The official announcement from Digital Asset said the company plans to use the capital to expand offerings across Canton, deepen engagement with developers and financial institutions, and support network growth. It also said FT Partners served as exclusive strategic and financial advisor to Digital Asset on the transaction.
"One of the most compelling blockchain opportunities is no longer theoretical; it is emerging as real-world assets and institutional workflows move onchain," Ali Yahya, general partner at a16z crypto, said in a statement. "Digital Asset has built one of the clearest examples of blockchain product-market fit in regulated finance."
The counterpoint remains hard to dodge. A purpose-built network can remove some objections, but it can’t force banks to move critical workflows onto new rails.
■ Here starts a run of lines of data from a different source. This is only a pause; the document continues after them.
IFT46
Homo sapiens, CM4AI KOLF21J CRISPRi Gene Perturbation Atlas, Harmonizome

Up-regulated genes (245):
ABCC9, ABHD11, ABHD14A, ACAN, ACBD3, ACY3, ADAM9, ADGRL3, ALOXE3, ANGEL2, ANKRD23, ANPEP, ARHGAP8, ASB15, ASGR2, ASPM, ATP13A4, ATP4B, AZU1, B3GALT2, BAHCC1, BATF2, BCOR, BIRC5, BSND,
BTBD16, BUB3, C10orf143, C11orf96, C13orf42, C5orf58, C8orf48, CA3, CAGE1, CALY, CARD16, CCNA1, CCNI2, CDKN2A, CEMP1, CEP152, CER1, CFAP157, CFAP299, CFB, CHURC1, CIMAP3, CKAP5, CLEC4A, CLUL1,
CNTNAP4, COBL, COLEC10, CRAT, CSF1R, CYP2A6, CYP2E1, CYP3A4, DDB1, DDX60, DEGS2, DENND5B, DMKN, DNAJB13, DPP10, DPP4, EBF2, ELFN2, ENPP6, ERICH3, F5, FADS6, FAM81B, FAT3, FBP1,
FBXO15, FBXO40, FCER1G, FCRLB, FOXH1, FRK, FSCN3, FTO, FXYD3, GHRL, GLUD2, GMEB1, GML, GNG8, GNL2, GOLGA6L4, GOLGA8T, GPAT2, GPR160, GPR35, GPX2, GTSF1, GULP1, H1-0, HAMP,
HCN2, HES7, HHEX, HKDC1, HMGN5, HMMR, HNF4A, HORMAD1, HSPB6, IFIT3, IFITM2, ILDR2, INHBA, IQSEC1, IQSEC3, ITGAL, IZUMO4, JUN, KCNV1, KCTD19, KIF19, KLHDC3, KLHL20, KLK3, KRT86,
LBHD1, LCN15, LGI1, LGSN, LMO2, LRIT3, LRRC55, LRRC61, LRRC73, LRRIQ3, LRRIQ4, LURAP1L, LY96, LYL1, MAGEB17, MAPK8IP2, MEIS1, MGARP, MINAR2, MINDY4B, MISP, MRC1, MSC, MYH15, MYO9A,
NCBP2L, NGEF, NGF, NKD2, NOL6, NPIPB13, NPNT, NRSN1, NRXN3, NXPE4, NXPH4, OGN, OLAH, OR10A2, OR2A1, OR2A25, OR2AG2, PA2G4, PADI4, PASD1, PAX7, PCDHB4, PCDHGA1, PCDHGA11, PLAAT2,
PLCD4, PLEK2, PLGLB1, PLPP4, PPEF2, PPP1R13B, PPP1R3C, PRORP, PROX2, PRRX1, PSORS1C1, PVALEF, RAG2, RBM46, RMI2, RNF222, RPL27, RSAD1, S100A2, SAMD5, SBSN, SLC17A6, SLC22A8, SLC25A41, SLC2A2,
SLC43A3, SLC45A2, SLC6A12, SLC6A18, SLC8A3, SLIT2, SMPD1, SNX31, SOX30, SPATA32, SPATA9, SPATS2L, SPC25, SPMIP2, SPP2, STIM1, STRN, SYT5, TAF7L, TBX6, TEX101, TIPARP, TLDC2, TM6SF1, TMEM176B,
TMPRSS6, TNFSF4, TRIM14, TRPM2, TSGA10IP, TSPAN1, TSPAN32, TTLL10, TUBA3D, TULP3, TXLNB, UBR2, UNC93A, UPK3B, UPRT, UST, WNT9B, XIRP2, ZEB2, ZNF396
Gene list: Tgfbeta-Prmt5-Mep50 H4 Arginine Coupled GSE80182 1
Species: Homo sapiens
Database: Enrichr library RNAseq Automatic GEO Signatures Human
Study: GSE80182
Set type: genes differentially expressed between conditions of a GEO RNA-seq study

Up-regulated or higher (250):
ABCA1, ABCA3, ABR, ABTB3, ACTR1A, ADGRA2, ADGRG1, AHNAK, AHNAK2, AKR1B1, AKR1B10, ALDH1L2, ANLN, ANXA3, AP1S3, AP2B1, AP3S1, APH1A, ARF6, ARL6IP1, ARNT2, ARPC1A, ARRB2, ARSJ, ASNS,
ATL3, ATP10A, ATP2B4, ATP5MC1, AXL, BCAT1, BIRC5, BTG2, BZW1, C12orf75, CA12, CADM1, CALM3, CAMK2N1, CAMKK1, CAV1, CAV2, CAVIN1, CBFB, CBS, CCDC80, CD24, CDC20, CDC42EP3, CDCA8,
CDH17, CDH2, CDH4, CEBPG, CIT, CKAP2L, CKB, CLDN2, CNN3, COL12A1, COL18A1, COL3A1, COL4A1, COL4A2, COL5A1, COL6A1, CORO1C, CPLX2, CPNE1, CPPED1, CRYBG1, CSRP1, CYBRD1, CYFIP2, CYP26B1,
DARS2, DCBLD1, DCLK2, DDIT4, DDX6, DDX60L, DEK, DPYSL3, EEF1A1, EEF1A2, EFNB2, EGFR, EIF3C, ELFN2, ELK3, ELOVL2, EPHB2, EPRS1, ETS2, FAF2, FERMT2, FLNB, FOSL2, FOXK2, FOXP1,
FRMD4A, GALNT10, GARS1, GLI3, GLO1, GNG12, GNG4, GPD1L, GPT2, HAS3, HJURP, HMGA2, HMGB2, HMGB3, HNF4A, HNRNPUL1, HNRNPUL2, HPGD, HSP90B1, IGF2BP2, IL4R, IMPDH2, INSYN2B, ITGA3, ITGBL1,
ITPK1, JADE2, JAG1, JPT1, KIAA1549L, KIF20A, KIF26A, KIRREL1, KLF13, KRT80, LACTB, LBH, LGALS1, LMNB1, LOXL2, LPCAT1, LRRC75A, LTBP4, MAP7, MAPK6, MARK2, MCU, MELTF, MGAT5B, MLPH,
MORC4, MTHFD2, MTMR1, MTPN, MTSS2, MYADM, MYBL1, MYOF, MYRF, NAV1, NAV2, NEURL1B, NFIB, NHS, NIBAN1, NRG1, NRP2, NT5E, NTRK3, NUPR1, OAT, OGFRL1, PACS1, PFKP, PHGDH,
PHLDB2, PKP4, PLCE1, PLEK2, PLEKHA7, PLK2, PLOD2, PLS3, PMEPA1, PRELID1, PRP4K, PSAT1, PTK2, PTMA, PTPN14, PTPRF, RASSF2, RBMS2, RCC2, RGS2, RHOBTB3, RIN2, RNF157, RPL22L1, RPL3,
RSL24D1, RYK, SEMA3E, SEMA4B, SEPHS1, SEPTIN7, SERPINE2, SETD7, SH3RF1, SKI, SLC16A2, SLC2A1, SLC44A1, SLC7A7, SMC4, SPDL1, SRGAP2B, SRGAP2C, ST3GAL1, ST6GAL2, STC2, STK39, SYBU, TAX1BP3, TBL1XR1,
TGFB1, TGFBI, THAP12, TLCD4, TMED5, TMEM141, TMTC3, TNFAIP8, TP53, TPM1, TPM4, TPX2, TUBB3, TXNDC12, TXNDC5, UACA, VGLL3, VIM, VLDLR, WDFY1, WIPF1, WWTR1, XPOT, ZFP36L1, ZNF367

Down-regulated or lower (250):
ACAT2, ACSS2, ADAM10, ADAM23, AGFG1, AGTPBP1, AHR, AKAP12, AKIRIN1, AKR1C2, AKR1C3, AMOTL1, ANKRD30A, ANKRD33B, ANKRD52, ANXA1, ANXA10, AREL1, ARHGAP23, ASPH, ATP2B1, BAMBI, C3, CASTOR3P, CBX6,
CCDC34, CCND1, CCND3, CD46, CD55, CDC25A, CDR1, CEP290, CES1, CETN2, CFH, CHML, CHMP1B, CLU, CP, CPEB4, CREBL2, CXADR, CYB5B, CYP24A1, CYP4F11, CYP51A1, DAPK1, DAZAP2, DCP2,
DHCR24, DHCR7, DICER1, DIXDC1, DKK1, DNAJC16, DNHD1, DOCK5, DTX4, DUSP16, DUSP3, DUSP4, EAF1, EBP, EDN1, EIF4EBP2, ELF3, EPB41L1, EPDR1, EPHA3, ERO1B, ERRFI1, ETV4, FARP2, FASN,
FDFT1, FDPS, FGA, FGB, FGD6, FGL1, FHL1, FLRT3, FMN1, FNDC3A, FNDC3B, FOXC1, FRK, GABARAPL1, GAN, GJA1, GLA, GLIS3, GLP2R, GNAI1, GPRC5A, GPX2, GREB1L, GULP1, HEXIM1,
HIPK3, HMGCS1, HPD, HSPA1A, HSPA2, HSPH1, IDH1, IDI1, IER3, IL18, INSIG1, INSL4, IRS1, ITGAV, JUP, KDM5B, KIF3A, KRT10, KRT18, KRT4, KRT8, KYNU, LCOR, LGALS8, LGR4,
LIF, LMO7, LRRC58, LRRC8B, LSS, MAFK, MAP2, MAVS, MFAP3, MIGA1, MINDY2, MMGT1, MRPL17, MSMO1, MTARC1, MTMR9, MVD, MYEOV, NAMPT, NCEH1, NCOA3, NFIL3, NHSL3, NOTCH3, NR2F2,
NR4A1, NSDHL, NTN4, NTS, OAS1, OPN3, OSGIN2, OTUD4, PANK3, PCID2, PCSK9, PDE4D, PDK4, PDLIM5, PEG10, PELO, PERP, PGRMC1, PHLDA1, PIEZO1, PIP5K1A, PLA2G4A, PLEKHH2, POMK, PPME1,
PPP2R1B, PPTC7, PREPL, PRSS23, PTAR1, PTGS2, RAB5IF, RASSF9, RBM20, RBM24, RBMS1, RCN1, RDH11, RPN2, RTN4RL2, S100P, SAR1A, SC5D, SCAMP5, SCARA3, SEC62, SEMA3A, SFT2D2, SIK2, SINHCAF,
SIPA1L2, SLC16A4, SLC2A3, SLC38A2, SLCO2B1, SMARCC1, SNX12, SPP1, SPTY2D1, SQLE, SQSTM1, SRGN, SSR1, STK4, TCIM, TDG, TDP2, TEAD1, TENT5A, TFPI, TFPI2, TFRC, TGFBR3, TM4SF4, TMEM64,
TMSB4X, TNFRSF21, TNPO1, TOB1, TP53BP1, TSC22D2, TTC17, TXNRD1, UBE2Z, UHMK1, UNC13A, UNC5D, USP53, USP9X, VEGFC, VPS37A, VPS54, WDR77, WEE1, XPO4, YIPF6, YWHAG, ZBTB41, ZFAND5, ZRANB2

Risk committees, compliance teams, supervisors, vendors, and counterparties all get a vote.
The real scoreboard will be production volume, not investor logos
The next test for Canton is conversion: new bank integrations, live transactions, tokenized asset issuance, liquidity, and clearer participation from market infrastructure firms. Investor lists can show confidence. They don’t prove that markets will shift.
Regulated finance moves slowly because the workflows are high-stakes and deeply connected. A tokenized bond or fund product is only useful at scale if enough issuers, custodians, dealers, investors, and infrastructure providers can interact with it under rules they trust.
Canton now has stronger funding and a heavyweight backer in a16z crypto, which Digital Asset said will provide support across development, policy, and research. That helps. It doesn’t settle the competitive fight with Tempo, Arc, public blockchains, or private settlement networks chasing the same institutional budgets.
XOOMAR analysis: the $355 million raise is a clear vote that Wall Street’s onchain buildout is no longer a side project. The practical watch item is whether Canton can turn that money and institutional backing into repeatable production workflows. If usage stays trapped in pilots, the round will read like another expensive bet. If live volume follows, Canton becomes one of the clearest tests of whether regulated finance is ready to move core market infrastructure onchain.
Disclaimer: This XOOMAR analysis is for informational and educational purposes only. It is not financial, investment, legal, tax, or professional advice. It does not provide buy, sell, hold, price-target, portfolio, or personalized recommendations. Verify information independently and consult qualified professionals before making decisions.
The Bottom Line
- Digital Asset’s $355 million raise signals growing institutional demand for blockchain infrastructure built for regulated finance.
- Canton Network is positioning itself as a privacy- and compliance-focused alternative to retail-oriented crypto networks.
- Backing from major banks, asset managers, and trading firms suggests tokenized capital markets are moving closer to mainstream adoption.